### Exercise goal:
Look below for the line that contains "UDP-glucose <-> UDP-galactose", then copy it and each following line exactly, through and including the line that contains "peg_3092, peg_4945, peg_4901".

##### Material provided #####

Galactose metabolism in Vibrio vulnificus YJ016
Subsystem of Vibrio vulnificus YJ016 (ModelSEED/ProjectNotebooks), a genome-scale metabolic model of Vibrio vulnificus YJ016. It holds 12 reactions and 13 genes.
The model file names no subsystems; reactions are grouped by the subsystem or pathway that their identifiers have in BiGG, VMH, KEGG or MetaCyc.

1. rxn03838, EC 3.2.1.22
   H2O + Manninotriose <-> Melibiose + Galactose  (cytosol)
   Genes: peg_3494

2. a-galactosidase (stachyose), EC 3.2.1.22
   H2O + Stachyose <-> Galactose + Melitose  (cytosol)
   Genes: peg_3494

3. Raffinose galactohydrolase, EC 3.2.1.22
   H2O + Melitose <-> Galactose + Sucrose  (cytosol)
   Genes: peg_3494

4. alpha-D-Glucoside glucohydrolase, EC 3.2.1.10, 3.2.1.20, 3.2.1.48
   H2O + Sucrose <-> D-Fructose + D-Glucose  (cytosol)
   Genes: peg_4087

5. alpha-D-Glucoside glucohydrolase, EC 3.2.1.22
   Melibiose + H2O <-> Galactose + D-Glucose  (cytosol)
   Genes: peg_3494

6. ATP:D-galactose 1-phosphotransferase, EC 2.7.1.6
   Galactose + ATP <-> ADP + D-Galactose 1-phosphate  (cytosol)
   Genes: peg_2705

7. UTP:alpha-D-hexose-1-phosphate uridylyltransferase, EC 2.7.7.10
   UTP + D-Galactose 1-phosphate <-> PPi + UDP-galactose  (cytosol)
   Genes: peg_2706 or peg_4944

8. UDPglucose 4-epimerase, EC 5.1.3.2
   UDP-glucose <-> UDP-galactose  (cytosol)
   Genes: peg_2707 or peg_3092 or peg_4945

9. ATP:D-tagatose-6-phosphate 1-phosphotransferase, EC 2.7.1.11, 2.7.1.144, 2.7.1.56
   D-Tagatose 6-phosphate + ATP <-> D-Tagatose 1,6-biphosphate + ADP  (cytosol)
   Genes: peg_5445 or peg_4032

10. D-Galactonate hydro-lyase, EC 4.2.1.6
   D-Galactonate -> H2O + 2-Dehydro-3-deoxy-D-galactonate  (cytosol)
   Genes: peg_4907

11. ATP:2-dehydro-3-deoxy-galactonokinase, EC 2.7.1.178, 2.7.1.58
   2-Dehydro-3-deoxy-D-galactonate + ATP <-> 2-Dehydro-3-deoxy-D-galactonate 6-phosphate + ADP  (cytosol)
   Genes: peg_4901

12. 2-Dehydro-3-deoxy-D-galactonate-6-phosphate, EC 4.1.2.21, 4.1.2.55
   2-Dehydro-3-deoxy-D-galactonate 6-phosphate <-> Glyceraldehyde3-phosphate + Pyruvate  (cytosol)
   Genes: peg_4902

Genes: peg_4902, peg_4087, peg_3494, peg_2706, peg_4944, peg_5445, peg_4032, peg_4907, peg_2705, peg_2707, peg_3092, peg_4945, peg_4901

#####
##### Material provided #####

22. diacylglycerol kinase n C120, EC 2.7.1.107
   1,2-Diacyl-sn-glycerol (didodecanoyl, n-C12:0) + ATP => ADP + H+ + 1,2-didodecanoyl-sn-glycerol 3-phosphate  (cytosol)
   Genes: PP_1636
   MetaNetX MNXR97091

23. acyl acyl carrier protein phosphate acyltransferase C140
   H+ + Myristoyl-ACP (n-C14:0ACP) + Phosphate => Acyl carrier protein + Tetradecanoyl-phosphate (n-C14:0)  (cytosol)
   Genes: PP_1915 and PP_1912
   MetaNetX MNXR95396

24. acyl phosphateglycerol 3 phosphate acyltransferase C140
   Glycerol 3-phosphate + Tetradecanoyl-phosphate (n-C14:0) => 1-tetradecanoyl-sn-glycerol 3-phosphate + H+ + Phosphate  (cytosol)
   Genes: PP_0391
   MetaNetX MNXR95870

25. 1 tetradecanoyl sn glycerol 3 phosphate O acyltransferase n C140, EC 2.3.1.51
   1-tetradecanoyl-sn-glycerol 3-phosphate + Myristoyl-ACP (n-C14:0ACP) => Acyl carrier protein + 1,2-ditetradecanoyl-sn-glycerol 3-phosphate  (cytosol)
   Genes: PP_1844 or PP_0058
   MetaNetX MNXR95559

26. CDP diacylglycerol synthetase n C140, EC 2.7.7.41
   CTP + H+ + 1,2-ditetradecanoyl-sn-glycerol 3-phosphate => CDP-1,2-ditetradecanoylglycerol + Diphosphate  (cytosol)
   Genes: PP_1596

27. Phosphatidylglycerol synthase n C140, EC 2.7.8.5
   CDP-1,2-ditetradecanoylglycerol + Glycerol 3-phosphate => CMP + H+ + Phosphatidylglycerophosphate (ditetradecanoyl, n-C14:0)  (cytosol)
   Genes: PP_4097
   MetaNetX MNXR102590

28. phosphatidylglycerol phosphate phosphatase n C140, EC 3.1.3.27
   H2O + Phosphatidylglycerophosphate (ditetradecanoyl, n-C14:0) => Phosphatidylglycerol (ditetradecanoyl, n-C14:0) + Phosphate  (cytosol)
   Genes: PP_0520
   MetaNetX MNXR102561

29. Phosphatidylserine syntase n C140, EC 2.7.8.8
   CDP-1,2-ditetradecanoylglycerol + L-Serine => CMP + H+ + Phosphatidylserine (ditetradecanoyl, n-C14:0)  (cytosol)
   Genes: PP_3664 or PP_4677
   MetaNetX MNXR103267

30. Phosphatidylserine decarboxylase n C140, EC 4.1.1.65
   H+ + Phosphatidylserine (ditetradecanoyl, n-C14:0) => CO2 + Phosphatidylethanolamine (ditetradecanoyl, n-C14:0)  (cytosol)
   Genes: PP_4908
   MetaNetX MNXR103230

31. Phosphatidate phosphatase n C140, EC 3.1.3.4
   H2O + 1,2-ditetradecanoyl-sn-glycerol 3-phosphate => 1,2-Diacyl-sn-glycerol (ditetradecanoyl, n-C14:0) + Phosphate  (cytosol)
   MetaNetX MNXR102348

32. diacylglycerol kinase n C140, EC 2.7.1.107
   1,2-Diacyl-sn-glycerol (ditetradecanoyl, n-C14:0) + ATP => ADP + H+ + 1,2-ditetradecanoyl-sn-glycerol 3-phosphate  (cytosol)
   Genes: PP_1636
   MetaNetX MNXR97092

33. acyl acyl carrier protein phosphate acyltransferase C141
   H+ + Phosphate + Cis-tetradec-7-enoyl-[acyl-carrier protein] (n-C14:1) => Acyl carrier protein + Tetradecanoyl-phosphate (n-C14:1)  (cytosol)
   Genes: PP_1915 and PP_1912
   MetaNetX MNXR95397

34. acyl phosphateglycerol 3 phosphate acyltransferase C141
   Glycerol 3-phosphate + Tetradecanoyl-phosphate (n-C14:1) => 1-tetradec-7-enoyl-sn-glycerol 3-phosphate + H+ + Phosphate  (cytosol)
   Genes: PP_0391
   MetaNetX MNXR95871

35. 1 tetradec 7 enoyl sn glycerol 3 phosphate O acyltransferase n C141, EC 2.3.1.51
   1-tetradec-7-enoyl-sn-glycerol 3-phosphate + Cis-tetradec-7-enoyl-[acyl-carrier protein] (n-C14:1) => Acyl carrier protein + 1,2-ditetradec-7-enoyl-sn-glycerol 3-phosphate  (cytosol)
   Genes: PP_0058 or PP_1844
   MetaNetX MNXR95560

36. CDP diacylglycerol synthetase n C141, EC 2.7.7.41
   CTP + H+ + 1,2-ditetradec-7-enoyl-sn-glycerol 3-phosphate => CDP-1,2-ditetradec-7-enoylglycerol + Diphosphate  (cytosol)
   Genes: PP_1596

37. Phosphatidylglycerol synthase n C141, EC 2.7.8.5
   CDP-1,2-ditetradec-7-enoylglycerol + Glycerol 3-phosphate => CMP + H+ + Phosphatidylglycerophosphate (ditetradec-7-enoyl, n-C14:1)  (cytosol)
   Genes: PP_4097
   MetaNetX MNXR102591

#####
##### Material provided #####

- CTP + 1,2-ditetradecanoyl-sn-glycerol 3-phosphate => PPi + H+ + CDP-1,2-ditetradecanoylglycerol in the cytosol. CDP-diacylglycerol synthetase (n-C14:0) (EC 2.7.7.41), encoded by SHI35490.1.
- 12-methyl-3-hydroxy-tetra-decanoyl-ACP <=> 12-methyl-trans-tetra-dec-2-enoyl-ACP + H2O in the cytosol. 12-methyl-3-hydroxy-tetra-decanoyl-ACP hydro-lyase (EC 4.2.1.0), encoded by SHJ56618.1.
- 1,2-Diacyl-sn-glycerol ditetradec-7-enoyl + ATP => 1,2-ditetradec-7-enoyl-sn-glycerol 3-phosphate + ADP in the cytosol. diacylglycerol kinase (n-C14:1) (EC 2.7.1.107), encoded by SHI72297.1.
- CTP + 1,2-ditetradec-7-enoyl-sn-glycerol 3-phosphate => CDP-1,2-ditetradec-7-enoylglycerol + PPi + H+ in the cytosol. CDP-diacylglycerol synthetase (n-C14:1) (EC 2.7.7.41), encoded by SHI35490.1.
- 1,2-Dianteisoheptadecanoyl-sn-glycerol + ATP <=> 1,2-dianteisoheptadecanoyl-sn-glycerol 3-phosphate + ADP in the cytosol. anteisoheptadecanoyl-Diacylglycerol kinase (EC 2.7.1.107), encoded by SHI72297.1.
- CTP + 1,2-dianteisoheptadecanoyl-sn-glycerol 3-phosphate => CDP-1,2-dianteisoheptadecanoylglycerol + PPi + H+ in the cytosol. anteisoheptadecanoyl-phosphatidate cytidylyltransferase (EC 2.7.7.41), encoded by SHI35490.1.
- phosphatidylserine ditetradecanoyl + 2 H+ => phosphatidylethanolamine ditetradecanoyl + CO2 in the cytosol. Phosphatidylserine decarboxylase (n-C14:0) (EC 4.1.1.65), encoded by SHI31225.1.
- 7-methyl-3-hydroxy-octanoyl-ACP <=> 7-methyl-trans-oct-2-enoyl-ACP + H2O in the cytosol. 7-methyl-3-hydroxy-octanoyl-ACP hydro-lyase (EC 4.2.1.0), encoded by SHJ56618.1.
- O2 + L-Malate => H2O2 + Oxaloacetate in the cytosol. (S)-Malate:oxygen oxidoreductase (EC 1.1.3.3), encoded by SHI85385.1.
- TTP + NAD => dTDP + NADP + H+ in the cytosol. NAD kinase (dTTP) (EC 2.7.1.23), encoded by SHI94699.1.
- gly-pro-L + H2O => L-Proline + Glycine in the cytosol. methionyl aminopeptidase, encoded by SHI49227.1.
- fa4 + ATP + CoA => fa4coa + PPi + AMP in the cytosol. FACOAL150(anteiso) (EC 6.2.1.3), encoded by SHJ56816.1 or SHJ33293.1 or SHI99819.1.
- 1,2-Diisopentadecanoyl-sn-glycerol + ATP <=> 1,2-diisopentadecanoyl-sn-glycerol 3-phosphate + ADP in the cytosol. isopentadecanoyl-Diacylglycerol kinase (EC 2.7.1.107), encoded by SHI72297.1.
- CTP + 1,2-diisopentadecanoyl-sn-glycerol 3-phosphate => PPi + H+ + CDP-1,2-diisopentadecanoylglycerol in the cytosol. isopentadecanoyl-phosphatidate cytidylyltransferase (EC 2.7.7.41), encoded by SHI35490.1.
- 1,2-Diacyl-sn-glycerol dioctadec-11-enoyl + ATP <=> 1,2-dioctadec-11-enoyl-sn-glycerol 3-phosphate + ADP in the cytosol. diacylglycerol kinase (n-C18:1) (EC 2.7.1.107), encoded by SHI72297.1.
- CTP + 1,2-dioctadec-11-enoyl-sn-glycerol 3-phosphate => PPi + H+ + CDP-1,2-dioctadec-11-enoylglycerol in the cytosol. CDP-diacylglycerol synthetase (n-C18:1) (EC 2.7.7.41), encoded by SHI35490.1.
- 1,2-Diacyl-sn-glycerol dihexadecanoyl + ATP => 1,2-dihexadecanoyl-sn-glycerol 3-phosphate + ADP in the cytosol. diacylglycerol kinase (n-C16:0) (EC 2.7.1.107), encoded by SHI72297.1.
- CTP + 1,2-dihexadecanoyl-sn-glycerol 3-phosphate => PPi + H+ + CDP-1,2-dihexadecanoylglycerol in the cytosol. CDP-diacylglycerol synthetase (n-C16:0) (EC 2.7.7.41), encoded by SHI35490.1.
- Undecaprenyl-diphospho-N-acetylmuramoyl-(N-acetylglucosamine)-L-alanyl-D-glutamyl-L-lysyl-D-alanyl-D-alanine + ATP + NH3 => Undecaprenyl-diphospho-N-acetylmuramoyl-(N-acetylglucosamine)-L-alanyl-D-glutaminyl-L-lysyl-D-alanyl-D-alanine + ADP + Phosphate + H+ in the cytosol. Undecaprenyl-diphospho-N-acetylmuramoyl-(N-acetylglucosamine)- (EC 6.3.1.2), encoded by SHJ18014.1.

#####

### Exercise solution:
   UDP-glucose <-> UDP-galactose  (cytosol)
   Genes: peg_2707 or peg_3092 or peg_4945

9. ATP:D-tagatose-6-phosphate 1-phosphotransferase, EC 2.7.1.11, 2.7.1.144, 2.7.1.56
   D-Tagatose 6-phosphate + ATP <-> D-Tagatose 1,6-biphosphate + ADP  (cytosol)
   Genes: peg_5445 or peg_4032

10. D-Galactonate hydro-lyase, EC 4.2.1.6
   D-Galactonate -> H2O + 2-Dehydro-3-deoxy-D-galactonate  (cytosol)
   Genes: peg_4907

11. ATP:2-dehydro-3-deoxy-galactonokinase, EC 2.7.1.178, 2.7.1.58
   2-Dehydro-3-deoxy-D-galactonate + ATP <-> 2-Dehydro-3-deoxy-D-galactonate 6-phosphate + ADP  (cytosol)
   Genes: peg_4901

12. 2-Dehydro-3-deoxy-D-galactonate-6-phosphate, EC 4.1.2.21, 4.1.2.55
   2-Dehydro-3-deoxy-D-galactonate 6-phosphate <-> Glyceraldehyde3-phosphate + Pyruvate  (cytosol)
   Genes: peg_4902

Genes: peg_4902, peg_4087, peg_3494, peg_2706, peg_4944, peg_5445, peg_4032, peg_4907, peg_2705, peg_2707, peg_3092, peg_4945, peg_4901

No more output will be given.